Bild: Die Vorwürfe gegen Hunter Biden könnten dem Image des Präsidenten scha…
BERLIN taz | Es ist die Woche des Hunter Biden, allerdings nicht seine
beste. Der 53-jährige Sohn des US-Präsidenten Joe Biden sieht sich mit
mehreren Anklagepunkten konfrontiert. Gleichzeitig wollen die
Republikaner*innen im Repräsentantenhaus seine geschäftlichen
Tätigkeiten in früherer Zeit nutzen, um ein Amtsenthebungsverfahren gegen
seinen Vater zu eröffnen.
## [1][Die Anklage] gegen Hunter Biden
Noch am Dienstag musste der 53-jährige Sohn des US-Präsidenten Joe Biden
zur Anklageverlesung vor dem vom US-Justizministerium eingesetzten
Sonderermittler David C. Weiss in Wilmington in Delaware erscheinen, dem
Heimatstaat der Bidens. Anklagepunkt 1: Hunter Biden habe im Oktober 2018
eine Schusswaffe erworben, obwohl er das als zu diesem Zeitpunkt aktiver
Drogennutzer nicht durfte.
Anklagepunkt 2: Er habe den Waffenhändler über diesen Umstand belogen.
Anklagepunkt 3: Er habe die Waffe, einen Revolver der Marke Colt, daraufhin
unrechtmäßig besessen. Rein theoretisch könnte ein Schuldspruch in allen
drei Punkten eine Freiheitsstrafe von bis zu 25 Jahren Gefängnis und eine
Geldstrafe von bis zu 750.000 US-Dollar nach sich ziehen.

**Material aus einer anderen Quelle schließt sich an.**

blankName (saracardoso/Metabolic_Models): Ubiquinone synthesis
Organism: Homo sapiens
10 reactions and 3 genes.

1. 3- (4-Hydroxyphenyl-)Lactate Formation (MAR00040)
   4-hydroxyphenylpyruvate + H+ + NADH -> NAD+ + 4-hydroxyphenyllactate  (mitochondria)
   Evidence: PMID 11583838, 12232327
   MetaNetX MNXR94842

2. 4-Hydroxycinnamate Formation (MAR01724)
   4-hydroxyphenyllactate -> H2O + 4-coumarate  (mitochondria)
   Evidence: PMID 11583838, 12232327
   MetaNetX MNXR104661

3. P-Coumaroyl Coenzyme A Formation (MAR00135), EC 6.2.1.12
   ATP + CoA + 4-coumarate -> AMP + PPi + 4-coumaroyl-CoA  (mitochondria)
   Evidence: PMID 11583838, 12232327
   MetaNetX MNXR94998

4. 4-Hydroxybenzoyl Coenzyme A Formation (MAR00047)
   CoA + H2O + NAD+ + 4-coumaroyl-CoA -> acetyl-CoA + H+ + NADH + 4-hydroxybenzoyl-CoA  (mitochondria)
   Evidence: PMID 11583838, 12232327
   MetaNetX MNXR95010

5. 4-Hydroxybenzoate Formation (MAR00048)
   H2O + 4-hydroxybenzoyl-CoA -> 4-hydroxybenzoate + CoA + H+  (mitochondria)
   Evidence: PMID 11583838, 12232327
   Rhea 11949, 11948; MetaNetX MNXR95011

6. Hydroxylation of 3-Decaprenyl-4-Hydroxybenzoate (NADH) (MAR00041)
   3-decaprenyl-4-hydroxybenzoate + H+ + NADH + O2 -> 3,4-dihydroxy-5-all-trans-decaprenylbenzoate + H2O + NAD+  (mitochondria)
   Evidence: PMID 11051212
   MetaNetX MNXR94864 Closed in the default model.

7. Ubiquinone Biosynthesis Monooxgenase Coq6 (MAR00133)
   2-methoxy-6-(all-trans-decaprenyl)phenol + O2 -> H2O + 2-Decaprenyl-6-Methoxy-1,4-Benzoquinone  (mitochondria)
   Genes: COQ6
   Evidence: PMID 11051212, 1965190, 7380842
   MetaNetX MNXR96852 Closed in the default model.

8. Ubiquinone Biosynthesis Methyltransferase Coq5 (MAR00132)
   SAM + 2-Decaprenyl-6-Methoxy-1,4-Benzoquinone -> H+ + SAH + 2-Decaprenyl-6-Methoxy-3-Methyl-1,4-Benzoquinone  (mitochondria)
   Evidence: PMID 10777520, 1965190, 7380842
   MetaNetX MNXR96851 Closed in the default model.

9. Ubiquinone Biosynthesis Coq7 (MAR00134), EC 3.1.1.1
   H+ + NADPH + O2 + 2-Decaprenyl-6-Methoxy-3-Methyl-1,4-Benzoquinone -> H2O + NADP+ + 2-Decaprenyl-5-Hydroxy-6-Methoxy-3-Methyl-1,4-Benzoquinone  (mitochondria)
   Genes: COQ7
   Evidence: PMID 11051212, 1965190, 7380842
   MetaNetX MNXR96853 Closed in the default model.

10. Methyltransferase Coq3 (MAR00131)
   SAM + 2-Decaprenyl-5-Hydroxy-6-Methoxy-3-Methyl-1,4-Benzoquinone -> H+ + SAH + ubiquinone  (mitochondria)
   Genes: COQ3
   Evidence: PMID 10777520, 11051212, 1965190, 7380842
   MetaNetX MNXR96850 Closed in the default model.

Allerdings besaß Hunter Biden, der damals süchtiger Crack-Raucher war und
zudem heftig Alkohol trank, die Waffe nicht einmal zwei Wochen lang – dann
fand Hallie Biden, Witwe von Hunters verstorbenem Bruder Beau, den Revolver
und warf ihn in den Müll, weil sie Angst hatte, er würde sich etwas antun
wollen. Hunter Biden hat die Waffe nicht ein einziges Mal benutzt.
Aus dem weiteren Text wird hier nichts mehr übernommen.